ENTRIES SUPPLIED:
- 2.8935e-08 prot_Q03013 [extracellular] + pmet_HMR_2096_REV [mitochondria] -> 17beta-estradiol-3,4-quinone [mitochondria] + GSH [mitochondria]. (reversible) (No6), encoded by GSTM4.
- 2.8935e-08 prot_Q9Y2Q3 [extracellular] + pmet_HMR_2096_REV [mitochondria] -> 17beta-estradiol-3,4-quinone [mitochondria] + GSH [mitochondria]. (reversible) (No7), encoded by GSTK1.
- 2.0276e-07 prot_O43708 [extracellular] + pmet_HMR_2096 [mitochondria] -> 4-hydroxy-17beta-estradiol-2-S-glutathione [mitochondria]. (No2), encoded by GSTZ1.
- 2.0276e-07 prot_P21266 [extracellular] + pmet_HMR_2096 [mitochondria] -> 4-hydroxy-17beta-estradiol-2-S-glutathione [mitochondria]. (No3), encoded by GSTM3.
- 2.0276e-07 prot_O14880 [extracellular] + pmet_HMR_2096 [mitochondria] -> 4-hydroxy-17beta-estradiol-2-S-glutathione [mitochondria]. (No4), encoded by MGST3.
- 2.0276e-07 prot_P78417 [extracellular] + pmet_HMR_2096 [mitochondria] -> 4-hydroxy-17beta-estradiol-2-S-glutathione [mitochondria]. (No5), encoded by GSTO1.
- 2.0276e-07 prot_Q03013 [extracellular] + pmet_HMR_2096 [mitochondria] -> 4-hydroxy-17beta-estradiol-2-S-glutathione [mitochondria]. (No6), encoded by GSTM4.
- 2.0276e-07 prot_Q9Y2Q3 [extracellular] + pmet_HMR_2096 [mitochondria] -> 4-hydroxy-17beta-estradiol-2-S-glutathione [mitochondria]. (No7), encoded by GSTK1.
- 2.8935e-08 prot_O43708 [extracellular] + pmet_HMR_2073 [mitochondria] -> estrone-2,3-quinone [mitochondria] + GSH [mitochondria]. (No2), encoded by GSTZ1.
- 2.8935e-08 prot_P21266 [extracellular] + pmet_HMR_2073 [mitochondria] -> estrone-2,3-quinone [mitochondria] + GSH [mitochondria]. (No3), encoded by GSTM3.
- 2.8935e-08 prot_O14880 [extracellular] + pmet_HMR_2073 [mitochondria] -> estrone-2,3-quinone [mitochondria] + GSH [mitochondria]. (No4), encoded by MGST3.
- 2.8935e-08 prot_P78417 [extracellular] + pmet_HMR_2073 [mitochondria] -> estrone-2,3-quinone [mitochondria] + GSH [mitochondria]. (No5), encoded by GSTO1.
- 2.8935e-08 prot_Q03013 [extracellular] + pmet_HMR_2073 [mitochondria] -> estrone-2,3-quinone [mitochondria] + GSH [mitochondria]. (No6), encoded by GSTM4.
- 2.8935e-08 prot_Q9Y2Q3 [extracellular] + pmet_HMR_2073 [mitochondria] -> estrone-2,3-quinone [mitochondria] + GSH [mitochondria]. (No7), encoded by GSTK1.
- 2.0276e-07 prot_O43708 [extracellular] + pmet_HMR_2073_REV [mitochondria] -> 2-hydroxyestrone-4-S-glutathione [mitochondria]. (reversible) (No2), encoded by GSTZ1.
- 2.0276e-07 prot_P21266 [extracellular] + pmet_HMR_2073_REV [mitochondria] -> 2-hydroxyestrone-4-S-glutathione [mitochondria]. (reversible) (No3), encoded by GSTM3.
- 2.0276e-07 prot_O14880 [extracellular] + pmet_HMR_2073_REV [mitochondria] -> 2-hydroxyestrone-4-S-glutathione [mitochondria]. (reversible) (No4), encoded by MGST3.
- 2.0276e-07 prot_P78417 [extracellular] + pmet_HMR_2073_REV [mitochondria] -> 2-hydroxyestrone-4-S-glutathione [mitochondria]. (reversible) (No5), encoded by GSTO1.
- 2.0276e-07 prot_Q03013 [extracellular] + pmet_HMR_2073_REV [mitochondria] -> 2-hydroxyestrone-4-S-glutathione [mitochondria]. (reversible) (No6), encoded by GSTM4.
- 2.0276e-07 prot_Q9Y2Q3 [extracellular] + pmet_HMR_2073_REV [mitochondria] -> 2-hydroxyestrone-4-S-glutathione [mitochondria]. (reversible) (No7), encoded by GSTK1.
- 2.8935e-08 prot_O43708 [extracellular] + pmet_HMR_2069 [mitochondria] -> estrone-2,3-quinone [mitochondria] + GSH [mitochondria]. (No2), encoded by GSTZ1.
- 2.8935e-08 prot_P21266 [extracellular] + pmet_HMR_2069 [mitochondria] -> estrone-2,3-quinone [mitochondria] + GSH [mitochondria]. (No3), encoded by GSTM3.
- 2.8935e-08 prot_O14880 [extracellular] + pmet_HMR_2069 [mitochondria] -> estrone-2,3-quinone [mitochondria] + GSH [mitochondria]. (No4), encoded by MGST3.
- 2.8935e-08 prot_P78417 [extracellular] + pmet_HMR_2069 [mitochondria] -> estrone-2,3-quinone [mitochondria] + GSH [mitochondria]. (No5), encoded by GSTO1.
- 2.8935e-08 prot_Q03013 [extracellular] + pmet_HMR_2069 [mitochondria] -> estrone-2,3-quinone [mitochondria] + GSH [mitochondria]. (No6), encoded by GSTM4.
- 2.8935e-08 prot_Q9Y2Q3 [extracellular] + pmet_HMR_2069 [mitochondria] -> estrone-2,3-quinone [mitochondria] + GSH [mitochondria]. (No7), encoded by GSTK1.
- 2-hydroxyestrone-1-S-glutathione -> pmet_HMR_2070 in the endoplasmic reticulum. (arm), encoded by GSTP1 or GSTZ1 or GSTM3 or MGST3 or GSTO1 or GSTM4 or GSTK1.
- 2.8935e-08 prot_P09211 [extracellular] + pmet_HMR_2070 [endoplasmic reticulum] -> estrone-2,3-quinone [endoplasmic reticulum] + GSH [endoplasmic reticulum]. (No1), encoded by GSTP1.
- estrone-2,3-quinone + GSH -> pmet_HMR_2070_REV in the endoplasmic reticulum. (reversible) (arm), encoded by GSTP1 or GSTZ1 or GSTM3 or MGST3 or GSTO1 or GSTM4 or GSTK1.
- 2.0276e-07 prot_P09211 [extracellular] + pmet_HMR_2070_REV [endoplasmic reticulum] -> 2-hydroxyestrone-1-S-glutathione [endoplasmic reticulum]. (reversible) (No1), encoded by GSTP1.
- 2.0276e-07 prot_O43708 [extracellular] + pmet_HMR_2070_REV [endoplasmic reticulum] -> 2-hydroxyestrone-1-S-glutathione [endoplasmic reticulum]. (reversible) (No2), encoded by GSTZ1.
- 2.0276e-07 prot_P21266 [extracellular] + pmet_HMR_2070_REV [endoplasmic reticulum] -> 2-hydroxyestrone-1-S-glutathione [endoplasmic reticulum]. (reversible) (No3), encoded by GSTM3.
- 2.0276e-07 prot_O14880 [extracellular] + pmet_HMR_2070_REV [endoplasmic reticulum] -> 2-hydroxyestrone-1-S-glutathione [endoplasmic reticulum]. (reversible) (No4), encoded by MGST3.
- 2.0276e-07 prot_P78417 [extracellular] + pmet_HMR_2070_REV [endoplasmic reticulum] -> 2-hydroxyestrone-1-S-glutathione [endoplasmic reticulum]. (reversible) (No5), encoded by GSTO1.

ASSIGNMENT:
Return the data above in full, keeping each line exactly as it stands.

FINISHED TASK:
- 2.8935e-08 prot_Q03013 [extracellular] + pmet_HMR_2096_REV [mitochondria] -> 17beta-estradiol-3,4-quinone [mitochondria] + GSH [mitochondria]. (reversible) (No6), encoded by GSTM4.
- 2.8935e-08 prot_Q9Y2Q3 [extracellular] + pmet_HMR_2096_REV [mitochondria] -> 17beta-estradiol-3,4-quinone [mitochondria] + GSH [mitochondria]. (reversible) (No7), encoded by GSTK1.
- 2.0276e-07 prot_O43708 [extracellular] + pmet_HMR_2096 [mitochondria] -> 4-hydroxy-17beta-estradiol-2-S-glutathione [mitochondria]. (No2), encoded by GSTZ1.
- 2.0276e-07 prot_P21266 [extracellular] + pmet_HMR_2096 [mitochondria] -> 4-hydroxy-17beta-estradiol-2-S-glutathione [mitochondria]. (No3), encoded by GSTM3.
- 2.0276e-07 prot_O14880 [extracellular] + pmet_HMR_2096 [mitochondria] -> 4-hydroxy-17beta-estradiol-2-S-glutathione [mitochondria]. (No4), encoded by MGST3.
- 2.0276e-07 prot_P78417 [extracellular] + pmet_HMR_2096 [mitochondria] -> 4-hydroxy-17beta-estradiol-2-S-glutathione [mitochondria]. (No5), encoded by GSTO1.
- 2.0276e-07 prot_Q03013 [extracellular] + pmet_HMR_2096 [mitochondria] -> 4-hydroxy-17beta-estradiol-2-S-glutathione [mitochondria]. (No6), encoded by GSTM4.
- 2.0276e-07 prot_Q9Y2Q3 [extracellular] + pmet_HMR_2096 [mitochondria] -> 4-hydroxy-17beta-estradiol-2-S-glutathione [mitochondria]. (No7), encoded by GSTK1.
- 2.8935e-08 prot_O43708 [extracellular] + pmet_HMR_2073 [mitochondria] -> estrone-2,3-quinone [mitochondria] + GSH [mitochondria]. (No2), encoded by GSTZ1.
- 2.8935e-08 prot_P21266 [extracellular] + pmet_HMR_2073 [mitochondria] -> estrone-2,3-quinone [mitochondria] + GSH [mitochondria]. (No3), encoded by GSTM3.
- 2.8935e-08 prot_O14880 [extracellular] + pmet_HMR_2073 [mitochondria] -> estrone-2,3-quinone [mitochondria] + GSH [mitochondria]. (No4), encoded by MGST3.
- 2.8935e-08 prot_P78417 [extracellular] + pmet_HMR_2073 [mitochondria] -> estrone-2,3-quinone [mitochondria] + GSH [mitochondria]. (No5), encoded by GSTO1.
- 2.8935e-08 prot_Q03013 [extracellular] + pmet_HMR_2073 [mitochondria] -> estrone-2,3-quinone [mitochondria] + GSH [mitochondria]. (No6), encoded by GSTM4.
- 2.8935e-08 prot_Q9Y2Q3 [extracellular] + pmet_HMR_2073 [mitochondria] -> estrone-2,3-quinone [mitochondria] + GSH [mitochondria]. (No7), encoded by GSTK1.
- 2.0276e-07 prot_O43708 [extracellular] + pmet_HMR_2073_REV [mitochondria] -> 2-hydroxyestrone-4-S-glutathione [mitochondria]. (reversible) (No2), encoded by GSTZ1.
- 2.0276e-07 prot_P21266 [extracellular] + pmet_HMR_2073_REV [mitochondria] -> 2-hydroxyestrone-4-S-glutathione [mitochondria]. (reversible) (No3), encoded by GSTM3.
- 2.0276e-07 prot_O14880 [extracellular] + pmet_HMR_2073_REV [mitochondria] -> 2-hydroxyestrone-4-S-glutathione [mitochondria]. (reversible) (No4), encoded by MGST3.
- 2.0276e-07 prot_P78417 [extracellular] + pmet_HMR_2073_REV [mitochondria] -> 2-hydroxyestrone-4-S-glutathione [mitochondria]. (reversible) (No5), encoded by GSTO1.
- 2.0276e-07 prot_Q03013 [extracellular] + pmet_HMR_2073_REV [mitochondria] -> 2-hydroxyestrone-4-S-glutathione [mitochondria]. (reversible) (No6), encoded by GSTM4.
- 2.0276e-07 prot_Q9Y2Q3 [extracellular] + pmet_HMR_2073_REV [mitochondria] -> 2-hydroxyestrone-4-S-glutathione [mitochondria]. (reversible) (No7), encoded by GSTK1.
- 2.8935e-08 prot_O43708 [extracellular] + pmet_HMR_2069 [mitochondria] -> estrone-2,3-quinone [mitochondria] + GSH [mitochondria]. (No2), encoded by GSTZ1.
- 2.8935e-08 prot_P21266 [extracellular] + pmet_HMR_2069 [mitochondria] -> estrone-2,3-quinone [mitochondria] + GSH [mitochondria]. (No3), encoded by GSTM3.
- 2.8935e-08 prot_O14880 [extracellular] + pmet_HMR_2069 [mitochondria] -> estrone-2,3-quinone [mitochondria] + GSH [mitochondria]. (No4), encoded by MGST3.
- 2.8935e-08 prot_P78417 [extracellular] + pmet_HMR_2069 [mitochondria] -> estrone-2,3-quinone [mitochondria] + GSH [mitochondria]. (No5), encoded by GSTO1.
- 2.8935e-08 prot_Q03013 [extracellular] + pmet_HMR_2069 [mitochondria] -> estrone-2,3-quinone [mitochondria] + GSH [mitochondria]. (No6), encoded by GSTM4.
- 2.8935e-08 prot_Q9Y2Q3 [extracellular] + pmet_HMR_2069 [mitochondria] -> estrone-2,3-quinone [mitochondria] + GSH [mitochondria]. (No7), encoded by GSTK1.
- 2-hydroxyestrone-1-S-glutathione -> pmet_HMR_2070 in the endoplasmic reticulum. (arm), encoded by GSTP1 or GSTZ1 or GSTM3 or MGST3 or GSTO1 or GSTM4 or GSTK1.
- 2.8935e-08 prot_P09211 [extracellular] + pmet_HMR_2070 [endoplasmic reticulum] -> estrone-2,3-quinone [endoplasmic reticulum] + GSH [endoplasmic reticulum]. (No1), encoded by GSTP1.
- estrone-2,3-quinone + GSH -> pmet_HMR_2070_REV in the endoplasmic reticulum. (reversible) (arm), encoded by GSTP1 or GSTZ1 or GSTM3 or MGST3 or GSTO1 or GSTM4 or GSTK1.
- 2.0276e-07 prot_P09211 [extracellular] + pmet_HMR_2070_REV [endoplasmic reticulum] -> 2-hydroxyestrone-1-S-glutathione [endoplasmic reticulum]. (reversible) (No1), encoded by GSTP1.
- 2.0276e-07 prot_O43708 [extracellular] + pmet_HMR_2070_REV [endoplasmic reticulum] -> 2-hydroxyestrone-1-S-glutathione [endoplasmic reticulum]. (reversible) (No2), encoded by GSTZ1.
- 2.0276e-07 prot_P21266 [extracellular] + pmet_HMR_2070_REV [endoplasmic reticulum] -> 2-hydroxyestrone-1-S-glutathione [endoplasmic reticulum]. (reversible) (No3), encoded by GSTM3.
- 2.0276e-07 prot_O14880 [extracellular] + pmet_HMR_2070_REV [endoplasmic reticulum] -> 2-hydroxyestrone-1-S-glutathione [endoplasmic reticulum]. (reversible) (No4), encoded by MGST3.
- 2.0276e-07 prot_P78417 [extracellular] + pmet_HMR_2070_REV [endoplasmic reticulum] -> 2-hydroxyestrone-1-S-glutathione [endoplasmic reticulum]. (reversible) (No5), encoded by GSTO1.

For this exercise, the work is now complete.